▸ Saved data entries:
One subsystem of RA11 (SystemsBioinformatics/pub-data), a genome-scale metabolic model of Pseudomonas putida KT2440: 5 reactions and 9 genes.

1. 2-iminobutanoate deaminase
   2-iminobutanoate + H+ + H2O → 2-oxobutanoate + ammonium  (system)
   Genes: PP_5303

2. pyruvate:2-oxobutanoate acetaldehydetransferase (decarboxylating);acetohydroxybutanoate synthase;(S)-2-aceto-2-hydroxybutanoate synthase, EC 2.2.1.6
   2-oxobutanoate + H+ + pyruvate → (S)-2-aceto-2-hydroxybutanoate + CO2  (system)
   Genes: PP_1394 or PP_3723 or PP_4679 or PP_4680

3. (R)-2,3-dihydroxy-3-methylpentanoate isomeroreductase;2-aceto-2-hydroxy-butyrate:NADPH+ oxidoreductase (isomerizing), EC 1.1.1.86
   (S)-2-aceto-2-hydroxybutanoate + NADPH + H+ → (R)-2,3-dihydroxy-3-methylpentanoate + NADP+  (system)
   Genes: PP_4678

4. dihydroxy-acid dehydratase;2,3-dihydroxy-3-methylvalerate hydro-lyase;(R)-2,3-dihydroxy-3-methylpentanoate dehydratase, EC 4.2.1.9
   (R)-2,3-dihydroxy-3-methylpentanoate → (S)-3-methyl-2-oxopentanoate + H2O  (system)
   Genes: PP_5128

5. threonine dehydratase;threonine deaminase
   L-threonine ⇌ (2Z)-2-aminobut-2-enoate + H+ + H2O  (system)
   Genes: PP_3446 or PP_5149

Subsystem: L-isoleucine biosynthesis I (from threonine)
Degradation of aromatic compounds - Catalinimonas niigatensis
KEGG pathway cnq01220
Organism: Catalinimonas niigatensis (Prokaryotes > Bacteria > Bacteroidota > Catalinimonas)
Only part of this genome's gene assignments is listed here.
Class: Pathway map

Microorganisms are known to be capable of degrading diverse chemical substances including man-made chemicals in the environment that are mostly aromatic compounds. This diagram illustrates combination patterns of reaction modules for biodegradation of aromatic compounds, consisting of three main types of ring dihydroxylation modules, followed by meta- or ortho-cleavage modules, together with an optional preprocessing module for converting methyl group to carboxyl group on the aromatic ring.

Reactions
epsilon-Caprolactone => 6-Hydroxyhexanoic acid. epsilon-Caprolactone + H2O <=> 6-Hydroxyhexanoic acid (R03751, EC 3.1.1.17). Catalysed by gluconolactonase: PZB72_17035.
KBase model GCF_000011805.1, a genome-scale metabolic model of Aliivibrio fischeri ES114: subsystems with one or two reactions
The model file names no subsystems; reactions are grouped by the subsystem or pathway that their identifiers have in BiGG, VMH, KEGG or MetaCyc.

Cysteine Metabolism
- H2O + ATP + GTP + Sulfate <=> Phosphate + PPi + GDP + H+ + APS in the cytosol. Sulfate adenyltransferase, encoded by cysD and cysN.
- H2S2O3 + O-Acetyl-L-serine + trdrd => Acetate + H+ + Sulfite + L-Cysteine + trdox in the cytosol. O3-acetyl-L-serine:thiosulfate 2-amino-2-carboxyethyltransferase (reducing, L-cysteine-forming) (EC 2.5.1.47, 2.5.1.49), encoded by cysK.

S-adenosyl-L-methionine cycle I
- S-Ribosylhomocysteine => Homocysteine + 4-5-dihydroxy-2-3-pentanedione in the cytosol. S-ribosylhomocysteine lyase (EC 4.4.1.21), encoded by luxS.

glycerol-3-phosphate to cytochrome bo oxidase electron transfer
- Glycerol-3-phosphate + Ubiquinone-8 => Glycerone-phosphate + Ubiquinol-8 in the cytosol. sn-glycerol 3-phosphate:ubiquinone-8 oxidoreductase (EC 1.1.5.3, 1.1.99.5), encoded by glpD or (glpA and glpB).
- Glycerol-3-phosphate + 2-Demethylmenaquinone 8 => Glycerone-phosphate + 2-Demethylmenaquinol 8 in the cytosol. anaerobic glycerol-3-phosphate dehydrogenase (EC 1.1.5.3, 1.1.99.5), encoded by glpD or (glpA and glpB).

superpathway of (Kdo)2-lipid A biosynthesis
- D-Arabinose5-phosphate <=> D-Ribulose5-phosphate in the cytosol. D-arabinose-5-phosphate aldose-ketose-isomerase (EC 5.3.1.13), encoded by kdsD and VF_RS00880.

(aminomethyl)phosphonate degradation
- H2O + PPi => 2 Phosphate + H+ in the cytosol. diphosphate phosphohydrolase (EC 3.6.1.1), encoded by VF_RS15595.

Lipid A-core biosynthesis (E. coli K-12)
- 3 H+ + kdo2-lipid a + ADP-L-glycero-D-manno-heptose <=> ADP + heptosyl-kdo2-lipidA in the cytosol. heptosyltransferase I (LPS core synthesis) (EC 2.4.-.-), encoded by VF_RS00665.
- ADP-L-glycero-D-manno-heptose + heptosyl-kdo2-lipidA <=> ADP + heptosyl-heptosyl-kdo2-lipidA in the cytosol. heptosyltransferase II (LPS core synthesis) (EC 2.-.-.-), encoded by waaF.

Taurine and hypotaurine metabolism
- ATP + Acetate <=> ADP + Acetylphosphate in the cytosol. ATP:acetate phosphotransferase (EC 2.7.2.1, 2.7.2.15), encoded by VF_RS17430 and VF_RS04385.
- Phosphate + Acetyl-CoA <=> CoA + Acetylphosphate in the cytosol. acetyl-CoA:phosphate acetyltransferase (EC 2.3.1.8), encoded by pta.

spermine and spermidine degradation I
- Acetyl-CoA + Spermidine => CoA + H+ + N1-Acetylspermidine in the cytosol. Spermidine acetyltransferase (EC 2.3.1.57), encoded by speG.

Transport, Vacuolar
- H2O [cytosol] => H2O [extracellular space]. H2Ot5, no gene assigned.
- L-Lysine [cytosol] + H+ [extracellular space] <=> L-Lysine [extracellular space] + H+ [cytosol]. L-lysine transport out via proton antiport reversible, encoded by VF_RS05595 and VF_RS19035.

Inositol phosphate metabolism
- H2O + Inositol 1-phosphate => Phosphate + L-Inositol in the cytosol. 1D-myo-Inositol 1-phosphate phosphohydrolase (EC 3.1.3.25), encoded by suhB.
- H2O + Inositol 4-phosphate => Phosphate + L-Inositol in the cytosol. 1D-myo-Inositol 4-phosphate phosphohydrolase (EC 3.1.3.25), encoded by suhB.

▸ What the exercise asks: Begin at the first line of the records above and restate each line word for word, stopping after the line with "Genes: PP_5303".

▸ Answer for this exercise:
One subsystem of RA11 (SystemsBioinformatics/pub-data), a genome-scale metabolic model of Pseudomonas putida KT2440: 5 reactions and 9 genes.

1. 2-iminobutanoate deaminase
   2-iminobutanoate + H+ + H2O → 2-oxobutanoate + ammonium  (system)
   Genes: PP_5303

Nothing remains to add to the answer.